I love travel planning, I have long time clients that I love working with, and helping others to experience travel makes me come alive. But it hasn't been my full time, storefront business for some time now (and right now it's my no-time business because I'm not booking anything due to COVID). Yoga and integrated wellness (mind, body, spirit) touches me on a deep level, and I am loving exploring where this path is taking me. But I haven't allowed myself to focus on the exploration part, because I've been so focused on trying to quantify it into something that fits nicely into the typical business school business plan.
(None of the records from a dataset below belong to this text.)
  3x4Hyp-3Hyp-GlcGalHyl-COL5A2(?-1499): with 3 x (2S,4R)-4-hydroxyproline, (2S,3S)-3-hydroxyproline, O5-glucosylgalactosyl-L-hydroxylysine
  3x4Hyp-3Hyp-COL5A2(?-1499): with 3 x (2S,4R)-4-hydroxyproline, (2S,3S)-3-hydroxyproline
  3x4Hyp-GalHyl-COL5A2(?-1499): with 3 x (2S,4R)-4-hydroxyproline, O5-galactosyl-L-hydroxylysine
  3x4Hyp-5Hyl-COL5A2(?-1499): with 3 x (2S,4R)-4-hydroxyproline, (2S,5R)-5-hydroxylysine
  3x4Hyp-GlcGalHyl-COL5A2(?-1499): with 3 x (2S,4R)-4-hydroxyproline, O5-glucosylgalactosyl-L-hydroxylysine
  3x4Hyp-COL5A2(?-1499): with 3 x (2S,4R)-4-hydroxyproline
  GalHyl-COL5A2(?-1499): with O5-galactosyl-L-hydroxylysine
  5Hyl-COL5A2(?-1499): with (2S,5R)-5-hydroxylysine
  GlcGalHyl-COL5A2(?-1499): with O5-glucosylgalactosyl-L-hydroxylysine
  Alpha-1(V) -N propeptides = any of 3x4Hyp-3Hyp-GalHyl-COL5A1(?-1838), 3x4Hyp-3Hyp-5Hyl-COL5A1(?-1838), 3x4Hyp-3Hyp-GlcGalHyl-COL5A1(?-1838), 3x4Hyp-3Hyp-COL5A1(?-1838), 3x4Hyp-GalHyl-COL5A1(?-1838), 3x4Hyp-5Hyl-COL5A1(?-1838), 3x4Hyp-GlcGalHyl-COL5A1(?-1838), 3x4Hyp-COL5A1(?-1838), GalHyl-COL5A1(?-1838), 5Hyl-COL5A1(?-1838), COL5A1(?-1838), GlcGalHyl-COL5A1(?-1838)
  3x4Hyp-3Hyp-GalHyl-COL5A1(?-1838): with 3 x (2S,4R)-4-hydroxyproline, (2S,3S)-3-hydroxyproline, O5-galactosyl-L-hydroxylysine
  3x4Hyp-3Hyp-5Hyl-COL5A1(?-1838): with 3 x (2S,4R)-4-hydroxyproline, (2S,3S)-3-hydroxyproline, (2S,5R)-5-hydroxylysine
  3x4Hyp-3Hyp-GlcGalHyl-COL5A1(?-1838): with 3 x (2S,4R)-4-hydroxyproline, (2S,3S)-3-hydroxyproline, O5-glucosylgalactosyl-L-hydroxylysine
  3x4Hyp-3Hyp-COL5A1(?-1838): with 3 x (2S,4R)-4-hydroxyproline, (2S,3S)-3-hydroxyproline
  3x4Hyp-GalHyl-COL5A1(?-1838): with 3 x (2S,4R)-4-hydroxyproline, O5-galactosyl-L-hydroxylysine
  3x4Hyp-5Hyl-COL5A1(?-1838): with 3 x (2S,4R)-4-hydroxyproline, (2S,5R)-5-hydroxylysine
  3x4Hyp-GlcGalHyl-COL5A1(?-1838): with 3 x (2S,4R)-4-hydroxyproline, O5-glucosylgalactosyl-L-hydroxylysine
  3x4Hyp-COL5A1(?-1838): with 3 x (2S,4R)-4-hydroxyproline
  GalHyl-COL5A1(?-1838): with O5-galactosyl-L-hydroxylysine
  5Hyl-COL5A1(?-1838): with (2S,5R)-5-hydroxylysine
  GlcGalHyl-COL5A1(?-1838): with O5-glucosylgalactosyl-L-hydroxylysine
  Procollagen alpha-1-3(V) propeptide -N trimer = complex of Alpha-2(V) -N propeptides, Alpha-3(V) -N propeptides, Alpha-1(V) -N propeptides
  Alpha-3(V) -N propeptides = any of 3x4Hyp-3Hyp-GalHyl-COL5A3(?-1745), 3x4Hyp-3Hyp-5Hyl-COL5A3(?-1745), 3x4Hyp-3Hyp-GlcGalHyl-COL5A3(?-1745), 3x4Hyp-3Hyp-COL5A3(?-1745), 3x4Hyp-GalHyl-COL5A3(?-1745), 3x4Hyp-5Hyl-COL5A3(?-1745), 3x4Hyp-GlcGalHyl-COL5A3(?-1745), 3x4Hyp-COL5A3(?-1745), GalHyl-COL5A3(?-1745), 5Hyl-COL5A3(?-1745), COL5A3(?-1745), GlcGalHyl-COL5A3(?-1745)
  3x4Hyp-3Hyp-GalHyl-COL5A3(?-1745): with 3 x (2S,4R)-4-hydroxyproline, (2S,3S)-3-hydroxyproline, O5-galactosyl-L-hydroxylysine
  3x4Hyp-3Hyp-5Hyl-COL5A3(?-1745): with 3 x (2S,4R)-4-hydroxyproline, (2S,3S)-3-hydroxyproline, (2S,5R)-5-hydroxylysine
  3x4Hyp-3Hyp-GlcGalHyl-COL5A3(?-1745): with 3 x (2S,4R)-4-hydroxyproline, (2S,3S)-3-hydroxyproline, O5-glucosylgalactosyl-L-hydroxylysine
  3x4Hyp-3Hyp-COL5A3(?-1745): with 3 x (2S,4R)-4-hydroxyproline, (2S,3S)-3-hydroxyproline
  3x4Hyp-GalHyl-COL5A3(?-1745): with 3 x (2S,4R)-4-hydroxyproline, O5-galactosyl-L-hydroxylysine
  3x4Hyp-5Hyl-COL5A3(?-1745): with 3 x (2S,4R)-4-hydroxyproline, (2S,5R)-5-hydroxylysine
  3x4Hyp-GlcGalHyl-COL5A3(?-1745): with 3 x (2S,4R)-4-hydroxyproline, O5-glucosylgalactosyl-L-hydroxylysine
  3x4Hyp-COL5A3(?-1745): with 3 x (2S,4R)-4-hydroxyproline
  GalHyl-COL5A3(?-1745): with O5-galactosyl-L-hydroxylysine
  5Hyl-COL5A3(?-1745): with (2S,5R)-5-hydroxylysine
  GlcGalHyl-COL5A3(?-1745): with O5-glucosylgalactosyl-L-hydroxylysine
  Procollagen alpha-3(V) -N trimer = complex of 3 Alpha-3(V) -N propeptides
  Procollagen type XI -N = complex of Alpha-2(XI) -N propeptides, Alpha-1(XI) -N propeptides, Alpha-1(II) -N propeptides
  Alpha-2(XI) -N propeptides = any of 3x4Hyp-3Hyp-GalHyl-COL11A2(?-1736), 3x4Hyp-3Hyp-5Hyl-COL11A2(28-1736), 3x4Hyp-3Hyp-GlcGalHyl-COL11A2(28-1736), 3x4Hyp-3Hyp-COL11A2(?-1736), 3x4Hyp-GalHyl-COL11A2(28-1736), 3x4Hyp-5Hyl-COL11A2(?-1736), 3x4Hyp-GlcGalHyl-COL11A2(?-1736), GalHyl-COL11A2(?-1736), 5Hyl-COL11A2(28-1736), COL11A2(28-1736), GlcGalHyl-COL11A2(28-1736), 3x4Hyp-COL11A2(28-1736)
  3x4Hyp-3Hyp-GalHyl-COL11A2(?-1736): with 3 x (2S,4R)-4-hydroxyproline, (2S,3S)-3-hydroxyproline, O5-galactosyl-L-hydroxylysine
  3x4Hyp-3Hyp-COL11A2(?-1736): with 3 x (2S,4R)-4-hydroxyproline, (2S,3S)-3-hydroxyproline
  3x4Hyp-5Hyl-COL11A2(?-1736): with 3 x (2S,4R)-4-hydroxyproline, (2S,5R)-5-hydroxylysine
  3x4Hyp-GlcGalHyl-COL11A2(?-1736): with 3 x (2S,4R)-4-hydroxyproline, O5-glucosylgalactosyl-L-hydroxylysine
  GalHyl-COL11A2(?-1736): with O5-galactosyl-L-hydroxylysine
  Alpha-1(XI) -N propeptides = any of 3x4Hyp-3Hyp-GalHyl-COL11A1(512-1806), 3x4Hyp-3Hyp-5Hyl-COL11A1(512-1806), 3x4Hyp-3Hyp-GlcGalHyl-COL11A1(512-1806), 3x4Hyp-3Hyp-COL11A1(512-1806), 3x4Hyp-GalHyl-COL11A1(512-1806), 3x4Hyp-5Hyl-COL11A1(512-1806), 3x4Hyp-GlcGalHyl-COL11A1(512-1806), 3x4Hyp-COL11A1(512-1806), GalHyl-COL11A1(512-1806), 5Hyl-COL11A1(512-1806), COL11A1(512-1806), GlcGalHyl-COL11A1(512-1806)
  3x4Hyp-3Hyp-GalHyl-COL11A1(512-1806): with 3 x (2S,4R)-4-hydroxyproline, (2S,3S)-3-hydroxyproline, O5-galactosyl-L-hydroxylysine
  3x4Hyp-3Hyp-5Hyl-COL11A1(512-1806): with 3 x (2S,4R)-4-hydroxyproline, (2S,3S)-3-hydroxyproline, (2S,5R)-5-hydroxylysine
  3x4Hyp-3Hyp-GlcGalHyl-COL11A1(512-1806): with 3 x (2S,4R)-4-hydroxyproline, (2S,3S)-3-hydroxyproline, O5-glucosylgalactosyl-L-hydroxylysine
  3x4Hyp-3Hyp-COL11A1(512-1806): with 3 x (2S,4R)-4-hydroxyproline, (2S,3S)-3-hydroxyproline
  3x4Hyp-GalHyl-COL11A1(512-1806): with 3 x (2S,4R)-4-hydroxyproline, O5-galactosyl-L-hydroxylysine
  3x4Hyp-5Hyl-COL11A1(512-1806): with 3 x (2S,4R)-4-hydroxyproline, (2S,5R)-5-hydroxylysine
  3x4Hyp-GlcGalHyl-COL11A1(512-1806): with 3 x (2S,4R)-4-hydroxyproline, O5-glucosylgalactosyl-L-hydroxylysine
  3x4Hyp-COL11A1(512-1806): with 3 x (2S,4R)-4-hydroxyproline
  GalHyl-COL11A1(512-1806): with O5-galactosyl-L-hydroxylysine
  5Hyl-COL11A1(512-1806): with (2S,5R)-5-hydroxylysine
  GlcGalHyl-COL11A1(512-1806): with O5-glucosylgalactosyl-L-hydroxylysine
  Procollagen type XXIV -N = complex of 3 Alpha-1(XXIV) -N propeptides
  Alpha-1(XXIV) -N propeptides = any of 3x4Hyp-3Hyp-GalHyl-COL24A1(?-1714), 3x4Hyp-3Hyp-5Hyl-COL24A1(?-1714), 3x4Hyp-3Hyp-GlcGalHyl-COL24A1(?-1714), 3x4Hyp-3Hyp-COL24A1(?-1714), 3x4Hyp-GalHyl-COL24A1(?-1714), 3x4Hyp-5Hyl-COL24A1(?-1714), 3x4Hyp-GlcGalHyl-COL24A1(?-1714), GalHyl-COL24A1(?-1714), 5Hyl-COL24A1(?-1714), GlcGalHyl-COL24A1(?-1714), 3x4Hyp-COL24A1(?-1714), COL24A1(?-1714)
  3x4Hyp-3Hyp-GalHyl-COL24A1(?-1714): with 3 x (2S,4R)-4-hydroxyproline, (2S,3S)-3-hydroxyproline, O5-galactosyl-L-hydroxylysine
  3x4Hyp-3Hyp-5Hyl-COL24A1(?-1714): with 3 x (2S,4R)-4-hydroxyproline, (2S,3S)-3-hydroxyproline, (2S,5R)-5-hydroxylysine
  3x4Hyp-3Hyp-GlcGalHyl-COL24A1(?-1714): with 3 x (2S,4R)-4-hydroxyproline, (2S,3S)-3-hydroxyproline, O5-glucosylgalactosyl-L-hydroxylysine
  3x4Hyp-3Hyp-COL24A1(?-1714): with 3 x (2S,4R)-4-hydroxyproline, (2S,3S)-3-hydroxyproline
  3x4Hyp-GalHyl-COL24A1(?-1714): with 3 x (2S,4R)-4-hydroxyproline, O5-galactosyl-L-hydroxylysine
  3x4Hyp-5Hyl-COL24A1(?-1714): with 3 x (2S,4R)-4-hydroxyproline, (2S,5R)-5-hydroxylysine
  3x4Hyp-GlcGalHyl-COL24A1(?-1714): with 3 x (2S,4R)-4-hydroxyproline, O5-glucosylgalactosyl-L-hydroxylysine
  GalHyl-COL24A1(?-1714): with O5-galactosyl-L-hydroxylysine
  5Hyl-COL24A1(?-1714): with (2S,5R)-5-hydroxylysine
  GlcGalHyl-COL24A1(?-1714): with O5-glucosylgalactosyl-L-hydroxylysine
  3x4Hyp-COL24A1(?-1714): with 3 x (2S,4R)-4-hydroxyproline
  Procollagen type XXVII -N = complex of 3 Alpha-1(XXVII) -N propeptides
  Alpha-1(XXVII) -N propeptides = any of 3x4Hyp-3Hyp-GalHyl-COL27A1(625-1860), 3x4Hyp-3Hyp-5Hyl-COL27A1(625-1860), 3x4Hyp-3Hyp-GlcGalHyl-COL27A1(625-1860), 3x4Hyp-3Hyp-COL27A1(625-1860), 3x4Hyp-GalHyl-COL27A1(625-1860), 3x4Hyp-5Hyl-COL27A1(625-1860), 3x4Hyp-GlcGalHyl-COL27A1(625-1860), 3x4Hyp-COL27A1(625-1860), GalHyl-COL27A1(625-1860), 5Hyl-COL27A1(625-1860), COL27A1(625-1860), GlcGalHyl-COL27A1(625-1860)
  3x4Hyp-3Hyp-GalHyl-COL27A1(625-1860): with 3 x (2S,4R)-4-hydroxyproline, (2S,3S)-3-hydroxyproline, O5-galactosyl-L-hydroxylysine
  3x4Hyp-3Hyp-5Hyl-COL27A1(625-1860): with 3 x (2S,4R)-4-hydroxyproline, (2S,3S)-3-hydroxyproline, (2S,5R)-5-hydroxylysine
  3x4Hyp-3Hyp-GlcGalHyl-COL27A1(625-1860): with 3 x (2S,4R)-4-hydroxyproline, (2S,3S)-3-hydroxyproline, O5-glucosylgalactosyl-L-hydroxylysine
  3x4Hyp-3Hyp-COL27A1(625-1860): with 3 x (2S,4R)-4-hydroxyproline, (2S,3S)-3-hydroxyproline
  3x4Hyp-GalHyl-COL27A1(625-1860): with 3 x (2S,4R)-4-hydroxyproline, O5-galactosyl-L-hydroxylysine
  3x4Hyp-5Hyl-COL27A1(625-1860): with 3 x (2S,4R)-4-hydroxyproline, (2S,5R)-5-hydroxylysine
  3x4Hyp-GlcGalHyl-COL27A1(625-1860): with 3 x (2S,4R)-4-hydroxyproline, O5-glucosylgalactosyl-L-hydroxylysine
  3x4Hyp-COL27A1(625-1860): with 3 x (2S,4R)-4-hydroxyproline
  GalHyl-COL27A1(625-1860): with O5-galactosyl-L-hydroxylysine
  5Hyl-COL27A1(625-1860): with (2S,5R)-5-hydroxylysine
  GlcGalHyl-COL27A1(625-1860): with O5-glucosylgalactosyl-L-hydroxylysine
  Procollagen N-proteinases = any of ADAMTS2, ADAMTS3, ADAMTS14, BMP1
PMID: 4730803, 7622483, 3316206, 15788652, 4351174, 11408482, 12145749, 14499302, 16556917, 12646579, 5289249, 16046392, 10417273, 21967573, 4942180, 11741898
Leads to: step 20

Mental health advocacy and the Spread Hope Project are deeply a part of who I am, but it's unlikely that they'll be a career path in and of their own (thought they do combine nicely with other things I do). And writing, well, I have no goals of being a NY Times Best Selling Author. I write because I love to write and, if it's on my blogs, to share with those who might get something from it. I don't have to choose one thing and eat, sleep, live, breathe it, giving up all else. Quite frankly, that's not me. Confining myself to one set path and staying within the predetermined lines/groups/classifications has never been my thing. And who knows, maybe THAT is my thing. Maybe I'll find some parallel paths, maybe I'll watch interests and passions and skills merge to create something I hadn't imagined, something I couldn't imagine when I was trying so desperately to quantify it and "figure it out right now".
So for the next little while, I don't know how long, I'm going to allow myself the opportunity to explore. Instead of trying figure out not only "which car is going to win the race" but exactly which path it will take and what exact time it will finish at and every single twist and turn of the race, I'm going to allow myself to be open. I'm also going to start listening to myself, my inner knowing, my intuition more. It's always been extremely strong for me, but I tend to discredit or discount myself. (Note: this NOT a "I'm not listening to facts/stats/science" statement AT ALL). It might be that I come back to an idea or path or plan that I'd previously had. It might be that I discover a different way to move forward. What I do know is that whatever I do, it will be true to me, and I think that this, more than any marketing strategy or business plan or impressive elevator pitch, is actually what I've been missing.